Samedi 10 décembre

Une phrase m’a plu dans le  discours de candidature à la présidence de la République. de Manuel Valls: Rien n’est écrit. Est-il pour autant l’homme qui empêchera la fille Le Pen de se hisser au second tour, c’est à voir. Il parait que Benoit Hamon n’était pas mal jeudi soir pendant deux heures sur la 2. Mais Valls a un avantage certain, celui d’incarner naturellement de l’autorité, et c’est ce que les Français -et pas seulement les Français- demandent aujourd’hui. Taubira inspire la sympathie certes, mais c’est l’adversaire rêvée des chantres de l’identité rance. Macron sonne creux. Et Melanchon ?  Grande gueule, il fera un tabac dans les débats, comme Marchais naguère, mais les résultats suivront-ils?, pas sûr du tout. On parle aussi d’une possible candidature de Vincent Peillon, que j’ai croisé il y a une dizaine d’années. Il ne m’avait pas fait forte impression.

Malgré ses reniements, je ne me fais pas à l’idée de voir la gauche française balayée.  Je n’applaudis pas à la politique du pire, celle qui fait Zizeck se délecter de la victoire de Trump, comme naguère Sloterdijk de celle de Bush Jr.

En Belgique, l’écoeurante campagne de la NVA contre les demandeurs d’asile soulève, Dieu merci, des protestations jusque dans les rangs libéraux.
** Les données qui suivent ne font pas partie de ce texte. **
Organism: Mus musculus
Source: KnockTF
Method: differential expression after knockdown or knockout of a transcription factor or cofactor; direction is not given

Most changed genes, in the source's order (200):
Gpr39, Tmem140, Ggn, Arpp21, Epha3, Lrrc38, Adcy10, Dpep3, Gprin1, Rnf19a, Lhx9, Ctsh, Frk, Mab21l1, Nutm1, Dram1, Egfl6, Evi2a, Gipr, Foxg1, Tapbpl, Lurap1, Tinagl1, Aig1, Lars2,
Mybpc1, Bricd5, Tox3, Ltbp3, Cd247, Rell2, Copz2, Hecw1, Cubn, Sertad4, Slc35f1, Rax, Fer1l4, Heg1, Wdr54, Itgb2, Clhc1, Hba-a2, Slc13a4, Egf, Dsc3, Vldlr, Itga2b, Paqr9, Ccdc13,
Tmem200c, Tas1r3, Nostrin, Gm13889, Zc3h12b, Rbp7, P2ry14, Edaradd, Rab37, Ddhd1, Il21, Sox7, Serinc2, Kif19a, Sytl3, Entpd3, Vat1l, Gpr62, Gprin2, Meis3, Mroh7, Card14, Cycs, Six5, Col4a2,
Cpne8, Chpf2, Lrrc14b, Hkdc1, Gabra5, Has1, Cybb, Crtac1, Alox12, Irgm2, Ldhd, Ddr2, Fam229b, Card6, Sprn, Zbp1, Cngb3, Plekhh3, Gda, Dkk1, Glrb, Rab20, Zfp9, Lax1, Gdf7,
Rab32, Zxdb, 4930550C14Rik, Wnt5b, Mgst2, Ripply3, Zpbp, Hoxa2, Aox4, Stbd1, Wnt5a, Caps2, Serinc4, Kcnh4, Gata2, Thbs4, Muc1, Ly6g6c, Asb14, Kcnma1, Ca5b, Rsph3b, Cmbl, Trim34b, Hoxd1,
Lin7b, Nrip3, Mlxipl, Ppp1r14d, Slc8a3, Scnn1a, Tnnc2, Ctnna2, Lctl, Slco2a1, Nupr1, Antxr1, Egflam, P2rx3, Plin5, Anks6, Slc9a1, Prox2, Tbx4, Pxt1, Kcnj10, Tmprss12, Dusp15, Kremen2, Kcnab2,
Nedd9, Sh3bgr, Abcc6, Hcn1, Pdgfrl, Klf17, Fer1l5, Bcl2, Ercc2, Slc25a21, Myo7b, Slc41a3, Pcsk5, Sim1, Fat3, Cebpa, Wdr38, Smim5, Cdhr2, Isg20, Foxd1, Gm973, Drc2, Pcdh9, Chrna5,
Vstm2l, Il17b, Nr1h3, Ptprb, Mapk15, Ldhal6b, Gtf2a1l, Dennd2d, Dmbx1, Mfsd2b, Cib2, Slc2a9, Mtrnr2l7, Chrna2, Cpn2, Thnsl2, Pcbd1, Doc2g, Trim14, Eml1, Mmp19, Oprl1, Podn, Afmid, Aldh3b1

Perturbed factor: Kdm5b (DataSet_11_331)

Et Manuela Caselli, présidente de l’Association syndicale  de la magistrature, a dénoncé les mesures du Secrétaire d’Etat à la migration comme des atteintes caractérisées à l’état de droit. Ce ne seront pas les dernières. Son acolyte Jambon, ministre de l’Intérieur, atteint des sommets dans les sondages de popularité. Pensez donc: il déboulonne même la merveilleuse Maggy De Block!

 

 

 

4 réflexions au sujet de « Samedi 10 décembre »

  1. D’accord avec l’analyse des candidatures françaises. J’ai vu Hamon qui était en effet très bien. Montebourg infatué antipathique pas crédible à mes yeux. Melenchon serait bien mais je n’ai pas toute confiance dans ses positions à l’international, pas très claires a mon sens. . … A suivre! Amitiés.

  2. valls est un sale type. et vous, vous avez la faiblesse de reprendre des termes de son discours qui vous ont plu parce que vous auriez pu avoir quelque chose à en dire comme analyste, ça rentre dans votre discours. donc, il vous faut le relever, vous vous précipitez, vous relevez, rien de plus, rien de bien méchant, vous le relevez par le bout qu’il est dans votre mesure d’attraper, vous donnez votre bon point à valls. après, ça, tout de même, vous y allez de votre tartine. vous allongez de vos salades. rien n’est écrit, donc vous pouvez y aller. c’est au départ de petites choses comme ça que se forme une opinion politique, je suppose. je n’ai rien contre les opinions, la salade, c’est léger. d’avoir tout un système politique bâti là-dessus, c’est plus effrayant, au moins dans les circonstances actuelles, où il n’y a plus que qui passe, la salade. pour ma part, vous auriez pu vous passer d’exprimer cette opinion-là. même si elle confirme pour moi la raison pour laquelle vous n’avez pas aimé l’exposition soulèvements de jacques rancière. simplement, vous n’aimez pas la révolution. si peu, qu’elle vous rende malade. et que vous ne puissiez même pas y apercevoir des pièces, des œuvres, devant lesquelles, en d’autres circonstances vous vous seriez agenouillé. c’est que vous tenez beaucoup trop à votre confort et êtes enfoncé dans la culture comme dans un bon gros et grand fauteuil mou et qui s’est fait à vos formes.